Drifting like balloons

Balloon release on Non-Stop Picket, 16 June 1989 (Source: Deirdre Healy)

One of the unexpected joys of working on a project like this is when a theme you’ve been mulling over starts coming at you from multiple directions.  About a year ago, just after I’d heard that the Leverhulme Trust had awarded me funding for the Non-Stop Against Apartheid research, but before the project had officially started, I had the pleasure of hanging out with Deirdre Healy for an afternoon in Dublin.  We chatted about the research I had planned, shared memories of the Non-Stop Picket and I went away with a small cache of her photos from those days that Deirdre was trusting enough to lend to me.  Amongst the photos I borrowed were the two shown above.  They are from the Soweto Day rally on the Non-Stop Picket in June 1989 (we think).  Later that evening, my partner and I sat in our Dublin hotel room as I looked over the pile of photos.  Seeing these two images he exclaimed, “That’s your whole project, isn’t it?”  and we chatted about the participants in the Non-Stop Picket as a tightly bound knot of people who became dispersed as the Picket ended.  That image has bounced around my head periodically ever since. So, I was excited to read Kellan and Simon’s comments on last Friday’s blog post, where they picked up the same theme.

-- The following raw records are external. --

Organism: Solanum tuberosum
Source: PlantRegMap
Method: promoter motif matches that lie in conserved elements or pass the FunTFBS conservation filter

Targets with a functional binding site (FunTFBS) (12):
PGSC0003DMG400014434, PGSC0003DMG400008469, PGSC0003DMG400040908, PGSC0003DMG400004680, PGSC0003DMG400038461, PGSC0003DMG400039943, PGSC0003DMG400039299, PGSC0003DMG400008943, PGSC0003DMG400000606, PGSC0003DMG400015831, PGSC0003DMG401027402, PGSC0003DMG402027402

Targets with a motif in a conserved element (49):
PGSC0003DMG400029913, PGSC0003DMG400007082, PGSC0003DMG400014637, PGSC0003DMG400020374, PGSC0003DMG400010155, PGSC0003DMG400047121, PGSC0003DMG400009505, PGSC0003DMG400015302, PGSC0003DMG402023481, PGSC0003DMG400037517, PGSC0003DMG400027206, PGSC0003DMG400004291, PGSC0003DMG400000211, PGSC0003DMG400017039, PGSC0003DMG400010268, PGSC0003DMG400005676, PGSC0003DMG400000284, PGSC0003DMG400007182, PGSC0003DMG401020091, PGSC0003DMG400000027, PGSC0003DMG400044699, PGSC0003DMG400021648, PGSC0003DMG400039990, PGSC0003DMG402027214, PGSC0003DMG400027151,
PGSC0003DMG402023118, PGSC0003DMG400022868, PGSC0003DMG402018402, PGSC0003DMG400017250, PGSC0003DMG400046952, PGSC0003DMG400022869, PGSC0003DMG400011672, PGSC0003DMG400011289, PGSC0003DMG400015273, PGSC0003DMG402014601, PGSC0003DMG400024813, PGSC0003DMG400012309, PGSC0003DMG400011210, PGSC0003DMG400008188, PGSC0003DMG400028768, PGSC0003DMG400001026, PGSC0003DMG400016327, PGSC0003DMG400024970, PGSC0003DMG400022897, PGSC0003DMG402031741, PGSC0003DMG400010726, PGSC0003DMG401003570, PGSC0003DMG400002905, PGSC0003DMG400010027

Regulon: PGSC0003DMG400000248 targets
Pathway: Exopolysaccharide biosynthesis - Terrilactibacillus sp. S3-3
KEGG pathway tei00543
Organism: Terrilactibacillus sp. S3-3 (Prokaryotes > Bacteria > Bacilli > Terrilactibacillus)
Only part of this genome's gene assignments is listed here.
Class: Metabolism > Glycan biosynthesis and metabolism

Extracellular polysaccharides or exopolysaccharides (EPS) are diverse macromolecules synthesized by microorganisms and secreted into the surrounding environment. Major parts of biofilms for bacterial communities are formed by exopolysaccharides, such as colonic acid, alginate, Psl polysaccharide, poly-N-acetyl-glucosamine and vibrio polysaccharide. Other examples of EPSs include amylovoran and stewartan in plant-pathogenic bacteria, as well as industrially used xanthan.

Genes
  cysE (QS257_00755): serine O-acetyltransferase [K00640; EC 2.3.1.30]
  pgaC (QS257_18140): poly-beta-1,6-N-acetyl-D-glucosamine synthase [K11936; EC 2.4.1.-]
Organism: Lotus japonicus
Source: MapMan bin assignment (PLAZA 5.0)

Genes assigned to this bin (2):
- Lj3g0007971
- Lj4g0020387

MapMan bin: RNA processing > pre-mRNA splicing > U2-type-intron-specific major spliceosome > U1 small nuclear ribonucleoprotein particle (snRNP) > pre-mRNA splicing regulator (DDX5)
Identifier: 16.2.1.1.4
Parent terms: is a RNA processing > pre-mRNA splicing > U2-type-intron-specific major spliceosome > U1 small nuclear ribonucleoprotein particle (snRNP)
D-myo-inositol (1,3,4)-trisphosphate biosynthesis

Organism: Zea mays HP301
Source: MaizeGDB_E2P2_HP301 E2P2 pathway table (computationally predicted pathway/genome database)

Identifier: PWY-6364
Pathway class: Cyclitol Biosynthesis
Linked pathways: D-myo-inositol (1,4,5)-trisphosphate -> D-myo-inositol (1,4,5)-trisphosphate biosynthesis
Evidence in the reference record: computational

Summary (from the reference record of this pathway):
D-myo-inositol (1,4,5)-trisphosphate is a secondary messenger molecule used in signal transduction and lipid signaling in eukaryotic cells. It mediates the biological response of a large number of hormones and neurotransmitters in target cells by regulating calcium release from intracellular stores. D-myo-inositol (1,4,5)-trisphosphate is synthesized by hydrolysis of phosphatidylinositol 4,5-bisphosphate (PIP2), a phospholipid that is located in the plasma membrane, by the action of phospholipase C, as described in D-myo-inositol (1,4,5)-trisphosphate biosynthesis. Once formed, the levels of D-myo-inositol (1,4,5)-trisphosphate are tightly regulated by two mechanisms. In the first mechanism the compound is dephosphorylated to D-myo-inositol (1,4)-bisphosphate [PMID 6285891, 6095097], initiating a pathway that recycles the inositol moiety to the plasma membrane as posphatidylinositols (see D-myo-inositol (1,4,5)-trisphosphate degradation). In the second mechanism, which is described here, D-myo-inositol (1,4,5)-trisphosphate is phosphorylated by inositol 1,4,5-trisphosphate 3-kinase to D-myo-inositol (1,3,4,5)-tetrakisphosphate. This compound has been suggested to have roles in controlling calcium homeostasis, transferring calcium between intracellular stores, and/or regulating calcium entry across the plasma membrane [PMID 1659392]. It may also play a role in regulating cross-talk between the calcium and other signaling pathways. A D-myo-inositol (1,3,4,5)-tetrakisphosphate-binding protein has been identified that can stimulate the GTPase activity of the ras and rap small GTP binding proteins [PMID 7637787, 9038348]. In fungi and in plants D-myo-inositol (1,3,4,5)-tetrakisphosphate is phosphorylated further to D-myo-inositol 1,3,4,5,6-pentakisphosphate and eventually 1D-myo-inositol 1,2,3,4,5,6-hexakisphosphate [PMID 2550825, 2548474], as described in 1D-myo-inositol hexakisphosphate biosynthesis I (from Ins(1,4,5)P3). However, in mammals D-myo-inositol (1,3,4,5)-tetrakisphosphate is cleaved to D-myo-inositol (1,3,4)-trisphosphate [PMID 3010126], and synthesis of 1D-myo-inositol 1,2,3,4,5,6-hexakisphosphate proceeds from there, as described in 1D-myo-inositol hexakisphosphate biosynthesis II (mammalian). D-myo-inositol (1,3,4)-trisphosphate also acts as a link between the degree and duration of receptor-dependent phospholipase C activation (expressed as levels of D-myo-inositol (1,4,5)-trisphosphate and thus D-myo-inositol (1,3,4)-trisphosphate) and the generation of other second messenger compounds such as D-myo-inositol (1,4,5,6)-tetrakisphosphate and D-myo-inositol (3,4,5,6)-tetrakisphosphate (see D-myo-inositol (1,4,5,6)-tetrakisphosphate biosynthesis and D-myo-inositol (3,4,5,6)-tetrakisphosphate biosynthesis).

Reaction steps:
1. D-myo-inositol (1,4,5)-trisphosphate + ATP => H+ + D-myo-inositol (1,3,4,5)-tetrakisphosphate + ADP (EC 2.7.1.127; 2.7.1.127-RXN)
   no enzyme is linked to this step in the database
   follows step 2
2. D-myo-inositol (1,3,4,5)-tetrakisphosphate + H2O => D-myo-inositol (1,4,5)-trisphosphate + phosphate (EC 3.1.3.62; 3.1.3.62-RXN)
   enzyme: multiple inositol-polyphosphate phosphatase, encoded by Zm00027ab062920
3. D-myo-inositol (1,3,4,5)-tetrakisphosphate + H2O => D-myo-inositol (1,3,4)-trisphosphate + phosphate (EC 3.1.3.56; RXN-8730)
   enzyme: inositol-polyphosphate 5-phosphatase, encoded by Zm00027ab102870, Zm00027ab177210, Zm00027ab245750, Zm00027ab299200, Zm00027ab311820, Zm00027ab322210
   follows step 1

Genes (7): Zm00027ab062920, Zm00027ab102870, Zm00027ab177210, Zm00027ab245750, Zm00027ab299200, Zm00027ab311820, Zm00027ab322210
LOC_Os02g34390, LOC_Os03g37878, LOC_Os05g07870, LOC_Os04g33460, LOC_Os10g24240, LOC_Os12g14132, LOC_Os05g19900, LOC_Os11g14030, LOC_Os05g20954, LOC_Os02g11750, LOC_Os02g04730, LOC_Os02g22410, LOC_Os08g05660, LOC_Os06g09790, LOC_Os04g04230, LOC_Os11g14860, LOC_Os01g01510, LOC_Os06g02430, LOC_Os05g49270, LOC_Os01g73970, LOC_Os10g07080, LOC_Os11g38840, LOC_Os07g06060, LOC_Os02g09780, LOC_Os06g27550,
LOC_Os06g02120, LOC_Os03g19080, LOC_Os07g41220, LOC_Os11g09375, LOC_Os05g10620, LOC_Os02g32370, LOC_Os02g01720, LOC_Os08g26470, LOC_Os11g03750, LOC_Os10g12240, LOC_Os11g39050, LOC_Os04g40630, LOC_Os02g42220, LOC_Os01g14860, LOC_Os01g53700, LOC_Os05g10810, LOC_Os06g03600, LOC_Os03g20340, LOC_Os12g24040, LOC_Os10g34220, LOC_Os07g09370, LOC_Os11g17810, LOC_Os07g08410, LOC_Os02g03700, LOC_Os01g09350,
LOC_Os08g30690, LOC_Os02g07690, LOC_Os11g20050, LOC_Os03g59540, LOC_Os02g28590, LOC_Os01g39600, LOC_Os10g11100, LOC_Os02g27480, LOC_Os01g07270, LOC_Os12g16524, LOC_Os12g26570, LOC_Os11g31740, LOC_Os03g41460, LOC_Os09g31380, LOC_Os04g59300, LOC_Os05g02490, LOC_Os01g03770, LOC_Os07g20790, LOC_Os05g28000, LOC_Os07g39970, LOC_Os02g32380, LOC_Os01g61440, LOC_Os01g13170, LOC_Os02g21685, LOC_Os06g28960,
LOC_Os10g33920, LOC_Os12g13350, LOC_Os11g26660, LOC_Os09g17930, LOC_Os09g38710, LOC_Os08g41400, LOC_Os12g17010, LOC_Os05g12580, LOC_Os10g40640, LOC_Os07g05740, LOC_Os03g56330, LOC_Os12g37990, LOC_Os02g24370, LOC_Os02g09670, LOC_Os08g35319, LOC_Os08g40970, LOC_Os02g48750, LOC_Os03g27019, LOC_Os03g14258, LOC_Os10g08400, LOC_Os01g72660, LOC_Os02g46020, LOC_Os05g39090, LOC_Os12g18790, LOC_Os05g21200,
LOC_Os12g34960, LOC_Os05g05810, LOC_Os06g17690, LOC_Os05g10740, LOC_Os07g40470, LOC_Os07g10900, LOC_Os11g45540, LOC_Os03g62560, LOC_Os07g47910, LOC_Os11g29540, LOC_Os08g15460, LOC_Os10g05050, LOC_Os03g62750, LOC_Os08g27850, LOC_Os04g16690, LOC_Os07g13770, LOC_Os02g48990, LOC_Os09g15870, LOC_Os09g19640, LOC_Os03g56010, LOC_Os12g03180, LOC_Os11g08210, LOC_Os03g10170, LOC_Os01g66350, LOC_Os10g20630,
LOC_Os05g08440, LOC_Os07g05610, LOC_Os01g66890, LOC_Os11g25530, LOC_Os04g53490, LOC_Os01g41280, LOC_Os04g22570, LOC_Os03g45519, LOC_Os10g41090, LOC_Os11g34690, LOC_Os10g41240, LOC_Os01g23010, LOC_Os12g32930, LOC_Os06g06450, LOC_Os02g56970, LOC_Os08g35530, LOC_Os05g34680, LOC_Os02g47040, LOC_Os03g55150, LOC_Os12g43790, LOC_Os05g07130, LOC_Os05g01960, LOC_Os08g24500, LOC_Os07g20740, LOC_Os05g09000,
LOC_Os06g43875, LOC_Os05g35460, LOC_Os10g05360, LOC_Os07g30650, LOC_Os08g17400, LOC_Os10g30580, LOC_Os06g26290, LOC_Os04g22040, LOC_Os02g48790, LOC_Os05g08380, LOC_Os01g23160, LOC_Os10g35310, LOC_Os04g50030, LOC_Os11g37540, LOC_Os04g09730, LOC_Os05g26260, LOC_Os08g06500, LOC_Os05g41300, LOC_Os10g34320, LOC_Os08g04390, LOC_Os04g20650, LOC_Os12g26010, LOC_Os04g07090, LOC_Os12g26650, LOC_Os07g29300,
A KEGG organism pathway
Organism: Prevotella herbatica (Prokaryotes > Bacteria > Bacteroidota > Prevotella)

Reaction sequence 1
1. D-Glucose 1-phosphate => dTDP-glucose. dTTP + D-Glucose 1-phosphate <=> Diphosphate + dTDP-glucose (R02328, EC 2.7.7.24). Catalysed by glucose-1-phosphate thymidylyltransferase: prwr041_20620.
2. dTDP-glucose => dTDP-4-oxo-6-deoxy-D-glucose. dTDP-glucose <=> dTDP-4-oxo-6-deoxy-D-glucose + H2O (R06513, EC 4.2.1.46). Catalysed by dTDP-glucose 4,6-dehydratase: prwr041_02870, prwr041_16360.
3. dTDP-4-oxo-6-deoxy-D-glucose <=> dTDP-4-dehydro-beta-L-rhamnose (R06514, EC 5.1.3.13). Catalysed by dTDP-4-dehydrorhamnose 3,5-epimerase: prwr041_00310, prwr041_16350.
4. dTDP-4-dehydro-beta-L-rhamnose => dTDP-L-rhamnose. dTDP-L-rhamnose + NADP+ <=> dTDP-4-dehydro-beta-L-rhamnose + NADPH + H+ (R02777, EC 1.1.1.133). Catalysed by dTDP-4-dehydrorhamnose reductase: prwr041_20570.

Further reactions
D-Glucose 1-phosphate <=> D-Glucose 6-phosphate (R08639, EC 5.4.2.2). Catalysed by phosphoglucomutase: prwr041_23670.
D-Glucose 6-phosphate <=> 1D-myo-Inositol 3-phosphate (R07324, EC 5.5.1.4). Catalysed by myo-inositol-1-phosphate synthase: prwr041_10150.
D-Glucose => D-Glucose 6-phosphate. ATP + D-Glucose <=> ADP + D-Glucose 6-phosphate (R00299, EC 2.7.1.2). Catalysed by glucokinase: prwr041_20540.

The pathway described above: Streptomycin biosynthesis - Prevotella herbatica
KEGG pathway pher00521
Class: Metabolism > Biosynthesis of other secondary metabolites

Modules complete in this genome
dTDP-L-Rha biosynthesis, Glc-1P => dTDP-L-Rha (M00793)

And, yes, in many ways, this image does sum up what this project is about. As well as thinking about how the City of London Anti-Apartheid Group practiced solidarity with those fighting apartheid through the Non-Stop Picket, I am particularly interested in the peculiar community that was formed through the shared practice of picketing the South African Embassy.  Those who sustained the Picket for nearly four years (April 1986 – February 1990) were mostly (but not exclusively) young, but they came from a very diverse set of social backgrounds, both in the UK and a large number of other countries around the world.  For many people, intense friendships were formed through the Picket; but it is also clear that this was far from being a universal experience – some people always felt outsiders on the Picket, but kept going there anyway.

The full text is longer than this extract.